L-glutamine:2-deoxy-scyllo-inosose/3-amino-2,3-dideoxy-scyllo-inosose aminotransferase
KEGG ortholog K13547
Symbol: btrR, neoB, kanB
EC: 2.6.1.100, 2.6.1.101

Reactions catalysed
2-Deoxy-scyllo-inosose + L-Glutamine <=> 2-Deoxy-scyllo-inosamine + 2-Oxoglutaramate (R08890)
3-Amino-2,3-dideoxy-scyllo-inosose + L-Glutamine <=> 2-Deoxystreptamine + 2-Oxoglutaramate (R08891)

Pathways
Neomycin, kanamycin and gentamicin biosynthesis (map00524)
Biosynthesis of secondary metabolites (map01110)

Functional classification
KEGG Orthology (KO) > Brite Hierarchies > Protein families: metabolism > Amino acid related enzymes
Enzymes > 2. Transferases > 2.6  Transferring nitrogenous groups > 2.6.1  Transaminases > 2.6.1.100  L-glutamine:2-deoxy-scyllo-inosose aminotransferase
Enzymes > 2. Transferases > 2.6  Transferring nitrogenous groups > 2.6.1  Transaminases > 2.6.1.101  L-glutamine:3-amino-2,3-dideoxy-scyllo-inosose aminotransferase
Amino acid related enzymes > Aminotransferase (transaminase) > Others

References
Kudo F et al. Extended sequence and functional analysis of the butirosin biosynthetic gene cluster in Bacillus circulans SANK 72073. J Antibiot (Tokyo) 58:373-9 (2005) PMID:16156513 [btrR]
Kudo F et al. Biosynthesis of 2-deoxystreptamine by three crucial enzymes in Streptomyces fradiae NBRC 12773. J Antibiot (Tokyo) 58:766-74 (2005) PMID:16506694 [neoB]
Kharel MK et al. A gene cluster for biosynthesis of kanamycin from Streptomyces kanamyceticus: comparison with gentamicin biosynthetic gene cluster. Arch Biochem Biophys 429:204-14 (2004) PMID:15313224 [kanB]
Kudo F and Eguchi T. Biosynthetic enzymes for the aminoglycosides butirosin and neomycin. Methods Enzymol 459:493-519 (2009) doi:10.1016/S0076-6879(09)04620-5
Yokoyama K et al. Stereochemical recognition of doubly functional aminotransferase in 2-deoxystreptamine biosynthesis. J Am Chem Soc 127:5869-74 (2005) doi:10.1021/ja0445948
Pathway figure: Bidirectional signaling between BTLA and HVEM
Paper: Roles of BTLA in Immunity and Immune Disorders. Zhaochen Ning, et al. Front Immunol. 2021;12:654960. PMC8043046, F1
Text mining of the figure suggests these Homo sapiens genes: NFKB1, NFKB2, REL, RELA, RELB, TNFRSF14, BTLA, TRA, TRB, TRD, TRG, GRB2, PTPN6, PTPN11, PIK3CA, PIK3CG, PIK3R3, PIK3R4, PIK3CB, PIK3CD, PIK3R5, PIK3R6

Caption: Bidirectional signaling between BTLA and HVEM. Engagement of BTLA leads to SHP-1 and SHP-2 recruitment in T cells, thereby downregulating TCR signaling and delivering inhibitory signals. The Grb-2 association motif binds to Grb-2, leading to the recruitment of PI3K protein subunit p85 and the stimulation of the PI3K signaling pathway. Additionally, BTLA/HVEM signaling is bidirectional. BTLA/HVEM engagement induces HVEM-mediated NF-κB activation in antigen-presenting cells, thus providing proinflammatory and pro-survival signals.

____________

*Exercise*
Give all of the entries again, exactly.

*Solution to this problem*
L-glutamine:2-deoxy-scyllo-inosose/3-amino-2,3-dideoxy-scyllo-inosose aminotransferase
KEGG ortholog K13547
Symbol: btrR, neoB, kanB
EC: 2.6.1.100, 2.6.1.101

Reactions catalysed
2-Deoxy-scyllo-inosose + L-Glutamine <=> 2-Deoxy-scyllo-inosamine + 2-Oxoglutaramate (R08890)
3-Amino-2,3-dideoxy-scyllo-inosose + L-Glutamine <=> 2-Deoxystreptamine + 2-Oxoglutaramate (R08891)

Pathways
Neomycin, kanamycin and gentamicin biosynthesis (map00524)
Biosynthesis of secondary metabolites (map01110)

Functional classification
KEGG Orthology (KO) > Brite Hierarchies > Protein families: metabolism > Amino acid related enzymes
Enzymes > 2. Transferases > 2.6  Transferring nitrogenous groups > 2.6.1  Transaminases > 2.6.1.100  L-glutamine:2-deoxy-scyllo-inosose aminotransferase
Enzymes > 2. Transferases > 2.6  Transferring nitrogenous groups > 2.6.1  Transaminases > 2.6.1.101  L-glutamine:3-amino-2,3-dideoxy-scyllo-inosose aminotransferase
Amino acid related enzymes > Aminotransferase (transaminase) > Others

References
Kudo F et al. Extended sequence and functional analysis of the butirosin biosynthetic gene cluster in Bacillus circulans SANK 72073. J Antibiot (Tokyo) 58:373-9 (2005) PMID:16156513 [btrR]
Kudo F et al. Biosynthesis of 2-deoxystreptamine by three crucial enzymes in Streptomyces fradiae NBRC 12773. J Antibiot (Tokyo) 58:766-74 (2005) PMID:16506694 [neoB]
Kharel MK et al. A gene cluster for biosynthesis of kanamycin from Streptomyces kanamyceticus: comparison with gentamicin biosynthetic gene cluster. Arch Biochem Biophys 429:204-14 (2004) PMID:15313224 [kanB]
Kudo F and Eguchi T. Biosynthetic enzymes for the aminoglycosides butirosin and neomycin. Methods Enzymol 459:493-519 (2009) doi:10.1016/S0076-6879(09)04620-5
Yokoyama K et al. Stereochemical recognition of doubly functional aminotransferase in 2-deoxystreptamine biosynthesis. J Am Chem Soc 127:5869-74 (2005) doi:10.1021/ja0445948
Pathway figure: Bidirectional signaling between BTLA and HVEM
Paper: Roles of BTLA in Immunity and Immune Disorders. Zhaochen Ning, et al. Front Immunol. 2021;12:654960. PMC8043046, F1
Text mining of the figure suggests these Homo sapiens genes: NFKB1, NFKB2, REL, RELA, RELB, TNFRSF14, BTLA, TRA, TRB, TRD, TRG, GRB2, PTPN6, PTPN11, PIK3CA, PIK3CG, PIK3R3, PIK3R4, PIK3CB, PIK3CD, PIK3R5, PIK3R6

Caption: Bidirectional signaling between BTLA and HVEM. Engagement of BTLA leads to SHP-1 and SHP-2 recruitment in T cells, thereby downregulating TCR signaling and delivering inhibitory signals. The Grb-2 association motif binds to Grb-2, leading to the recruitment of PI3K protein subunit p85 and the stimulation of the PI3K signaling pathway. Additionally, BTLA/HVEM signaling is bidirectional. BTLA/HVEM engagement induces HVEM-mediated NF-κB activation in antigen-presenting cells, thus providing proinflammatory and pro-survival signals.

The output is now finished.